Sunnybrook’s Schulich Heart Centre became the first centre in Toronto to perform minimally invasive, beating-heart bypass surgery to fix clogged arteries and improve blood flow to the heart.

Both conventional bypass surgery and minimally invasive coronary artery bypass grafting restore blood flow to the heart when there is a buildup of plaque inside the blood vessels. The advantage of using a minimally invasive technique rather than the traditional approach is that it allows the surgeon to work on a beating heart through a small chest incision (small thoracotomy) without having to split the breastbone and place patients on a heart-and-lung machine while surgeons work on the stopped heart. 

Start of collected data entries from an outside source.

Genes
- livG (ACP86_03735): leucine/isoleucine/valine transporter ATP-binding subunit [K01995]
- livG (ACP86_05785): leucine/isoleucine/valine transporter ATP-binding subunit [K01995]
- ACP86_11010: ABC transporter [K01995]
- ACP86_11890: branched-chain amino acid ABC transporter substrate-binding protein [K01995]
- ACP86_13740: amino acid ABC transporter ATP-binding protein [K01995]
- ACP86_15710: amino acid ABC transporter ATP-binding protein [K01995]
- ACP86_03730: ABC transporter ATP-binding protein [K01996]
- livF (ACP86_05790): leucine/isoleucine/valine transporter ATP-binding subunit [K01996]
- ACP86_11030: branched-chain amino acid ABC transporter ATP-binding protein [K01996]
- ACP86_11885: ABC transporter [K01996]
- ACP86_13745: histidinol dehydrogenase [K01996]
- ACP86_15715: histidinol dehydrogenase [K01996]
- ACP86_03745: ABC transporter permease [K01997]
- ACP86_05775: branched-chain amino acid transporter permease subunit LivH [K01997]
- ACP86_11015: ABC transporter permease [K01997]
- ACP86_11900: ABC transporter permease [K01997]
- ACP86_13755: ABC transporter permease [K01997]
- ACP86_15725: ABC transporter permease [K01997]
- ACP86_03740: branched-chain amino acid ABC transporter permease [K01998]
- livM (ACP86_05780): leucine/isoleucine/valine transporter permease subunit [K01998]
- ACP86_11020: ABC transporter permease [K01998]
- ACP86_11895: ABC transporter permease [K01998]
- ACP86_13760: ABC transporter permease [K01998]
- ACP86_15730: ABC transporter permease [K01998]
- ACP86_00910: branched-chain amino acid ABC transporter substrate-binding protein [K01999]
- ACP86_03750: ABC transporter substrate-binding protein [K01999]
- ACP86_05770: leucine ABC transporter substrate-binding protein [K01999]
- ACP86_11025: amino acid ABC transporter substrate-binding protein [K01999]
- ACP86_11260: ABC transporter permease [K01999]
- ACP86_11905: ABC transporter permease [K01999]
- ACP86_13750: ABC transporter permease [K01999]
- ACP86_15720: ABC transporter permease [K01999]
- ACP86_07010: glycine/betaine ABC transporter [K02000; EC 7.6.2.9]
- ACP86_07005: glycine/betaine ABC transporter permease [K02001]
- ACP86_07000: glycine/betaine ABC transporter substrate-binding protein [K02002]
- ACP86_09940: ABC transporter [K02010; EC 7.2.2.7]
- ACP86_14865: iron ABC transporter ATP-binding protein [K02010; EC 7.2.2.7]
- ACP86_09935: iron ABC transporter permease [K02011]
- ACP86_18285: iron ABC transporter permease [K02011]
- ACP86_09945: iron deficiency-induced protein A [K02012]
- ACP86_18290: iron ABC transporter substrate-binding protein [K02012]
- ACP86_07050: molybdenum ABC transporter ATP-binding protein [K02017; EC 7.3.2.5]
- ACP86_07045: molybdenum ABC transporter permease [K02018]
- ACP86_07040: acyltransferase [K02020]
- ACP86_07455: phosphate ABC transporter ATP-binding protein [K02036; EC 7.3.2.1]
- ACP86_07465: phosphate ABC transporter permease [K02037]
- ACP86_07460: phosphate ABC transporter permease [K02038]
- ACP86_06870: phosphate ABC transporter substrate-binding protein [K02040]
- ACP86_07470: phosphate ABC transporter substrate-binding protein [K02040]
- ACP86_13620: phosphonate ABC transporter ATP-binding protein [K02041; EC 7.3.2.2]
- ACP86_21010: ABC transporter [K02041; EC 7.3.2.2]
- ACP86_13630: phosphate ABC transporter permease [K02042]
- ACP86_21015: ABC transporter permease [K02042]
- ACP86_13625: phosphate ABC transporter substrate-binding protein [K02044]
- ACP86_21005: phosphonate ABC transporter substrate-binding protein [K02044]
- ACP86_17770: sulfate ABC transporter ATP-binding protein [K02045; EC 7.3.2.3]
- ACP86_17760: sulfate/thiosulfate transporter subunit [K02046]
- cysW (ACP86_17765): sulfate/thiosulfate transporter permease subunit [K02047]
- ACP86_17755: thiosulfate transporter subunit [K02048]
- ACP86_02545: ABC transporter ATP-binding protein [K02065]
- ACP86_19135: iron ABC transporter ATP-binding protein [K02065]
- ACP86_02540: ABC transporter permease [K02066]
- ACP86_19140: ABC transporter permease [K02066]
- ACP86_02535: organic solvent ABC transporter substrate-binding protein [K02067]
- ACP86_19130: ABC transporter permease [K02067]
- ACP86_10260: methionine ABC transporter ATP-binding protein [K02071]
- ACP86_10265: metal ABC transporter permease [K02072]
- ACP86_10270: methionine ABC transporter substrate-binding protein [K02073]
- ACP86_01575: cytochrome C biogenesis protein CcmA [K02193; EC 7.6.2.5]
- ACP86_01570: heme transporter [K02194]
- ACP86_01565: heme ABC transporter permease [K02195]
- ACP86_01560: heme exporter protein D [K02196]
- ACP86_11220: sulfate transporter [K05772]
- ACP86_11230: ABC transporter permease [K05773]
- ACP86_15930: osmoprotectant uptake system substrate-binding protein [K05845]
- ACP86_15935: ABC transporter permease [K05846]
- ACP86_15945: osmoprotectant uptake system permease [K05846]
- ACP86_15940: ABC transporter [K05847; EC 7.6.2.9]
- ACP86_11225: ABC transporter ATP-binding protein [K06857; EC 7.3.2.6]
- ACP86_02570: sugar ABC transporter ATP-binding protein [K06861; EC 7.5.2.5]
- ACP86_17585: permease [K07091]
- ACP86_02525: NTP-binding protein [K07122]
- ACP86_02530: toluene tolerance protein [K07323]
- ACP86_00500: cell division protein FtsX [K09808]
- ACP86_00495: ABC transporter [K09810; EC 7.6.2.-]
- ACP86_07980: cell division protein [K09811]
- ACP86_07985: ABC transporter [K09812]
- ACP86_01355: ABC transporter substrate-binding protein [K09815]
- ACP86_08145: membrane protein [K09816]
- znuC (ACP86_08140): zinc ABC transporter ATPase [K09817; EC 7.2.2.20]
- ACP86_01140: amino acid ABC transporter substrate-binding protein [K09969]
- ACP86_01135: amino acid ABC transporter permease [K09970]
- ACP86_01130: amino acid ABC transporter permease [K09971]
- ACP86_01125: ABC transporter ATP-binding protein [K09972; EC 7.4.2.1]
- ACP86_05645: nickel transporter [K10022]
- ACP86_05655: amino acid ABC transporter permease [K10023]
- ACP86_05650: ABC transporter [K10024]
- ACP86_05640: amino acid transporter [K10025; EC 7.4.2.1]
- ACP86_04800: hypothetical protein [K10036]
- ACP86_04805: nickel transporter [K10037]
- ACP86_04810: peptide ABC transporter ATP-binding protein [K10038; EC 7.4.2.1]
- ACP86_15315: iron ABC transporter substrate-binding protein [K10829; EC 7.2.2.16]
- potD (ACP86_10865): spermidine/putrescine ABC transporter substrate-binding protein [K11069]
- potC (ACP86_10860): spermidine/putrescine ABC transporter permease [K11070]
- potB (ACP86_10855): spermidine/putrescine ABC transporter permease [K11071]
- ACP86_10850: spermidine/putrescine import ATP-binding protein PotA [K11072; EC 7.6.2.11]
- ACP86_15775: spermidine/putrescine ABC transporter substrate-binding protein [K11073]
- ACP86_15760: spermidine/putrescine ABC transporter permease [K11074]
- ACP86_15765: spermidine/putrescine ABC transporter permease [K11075]
- ACP86_15770: transporter [K11076; EC 7.6.2.16]
- ACP86_00470: lipid transporter ATP-binding/permease [K11085; EC 7.5.2.6]
- ACP86_17590: permease [K11720]
- ACP86_04615: branched-chain amino acid ABC transporter substrate-binding protein [K11959]
- ACP86_08705: ABC transporter substrate-binding protein [K11959]
- ACP86_04610: urea ABC transporter permease [K11960]
- ACP86_08700: urea ABC transporter permease [K11960]
- ACP86_04605: amino acid ABC transporter permease [K11961]
- ACP86_08695: urea ABC transporter permease [K11961]
- ACP86_04600: urea ABC transporter ATP-binding protein [K11962]
- ACP86_08690: urea ABC transporter ATP-binding protein [K11962]
- ACP86_04595: urea ABC transporter ATP-binding protein [K11963]
- ACP86_08685: urea ABC transporter ATP-binding protein [K11963]
- ACP86_21420: hypothetical protein [K13893]
- ACP86_21425: microcin ABC transporter permease [K13894]
- ACP86_21430: ABC transporter permease [K13895]
- ACP86_21435: microcin ABC transporter ATP-binding protein [K13896]
- ACP86_10145: nitrate ABC transporter substrate-binding protein [K15576]
- ACP86_16030: nitrate ABC transporter substrate-binding protein [K15576]
- ACP86_10140: nitrate ABC transporter permease [K15577]
- ACP86_16035: nitrate ABC transporter permease [K15577]
- ACP86_10135: bacitracin ABC transporter ATP-binding protein [K15578; EC 7.3.2.4]
- ACP86_16040: nitrate ABC transporter ATPase [K15578; EC 7.3.2.4]
- ACP86_21095: ABC transporter permease [K16012]
- ACP86_21090: ABC transporter permease [K16013]
- ACP86_00935: ABC transporter substrate-binding protein [K17321]
- ACP86_00990: ABC transporter substrate-binding protein [K17321]
- ACP86_00950: ABC transporter permease [K17322]
- ACP86_00945: sugar ABC transporter permease [K17323]
- ACP86_00960: ABC transporter ATP-binding protein [K17324]
- ACP86_00955: ABC transporter ATP-binding protein [K17325]
- ACP86_05005: copper ABC transporter ATP-binding protein [K19340]
- ACP86_05000: membrane protein [K19341]
- ACP86_18095: amino acid ABC transporter substrate-binding protein [K23061]
- ACP86_18100: ABC transporter permease [K23062]
- ACP86_18105: amino acid ABC transporter [K23063]
- glnQ (ACP86_18110): glutamine ABC transporter ATP-binding protein [K23064; EC 7.4.2.1]
- ACP86_15310: ABC transporter substrate-binding protein [K23227]
- ACP86_15305: iron-hydroxamate transporter permease [K23228]
- ACP86_09145: metal ABC transporter permease [K24821]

“Offering a minimally invasive alternative to traditional bypass surgery will have extraordinary benefits for our patients,” says Dr. Fuad Moussa, cardiac surgeon at Sunnybrook’s Schulich Heart Centre. “While we have been performing conventional bypass surgery successfully for many years, the new techniques we are now introducing at Sunnybrook minimize operative risks and patient trauma associated with opening up the chest and stopping the heart. This means patients can often return home after only a few days and resume many normal activities within a couple of weeks rather than a couple of months.”

Every year in Ontario, approximately 7,000 people with coronary artery disease benefit from having bypass surgery. Unfortunately, there are some cases where patients with two or three blocked arteries would benefit from surgical intervention but are not well enough to withstand conventional bypass surgery.

Sunnybrook is one of only a few health sciences centres in Canada currently offering this surgical alternative to traditional bypass surgery.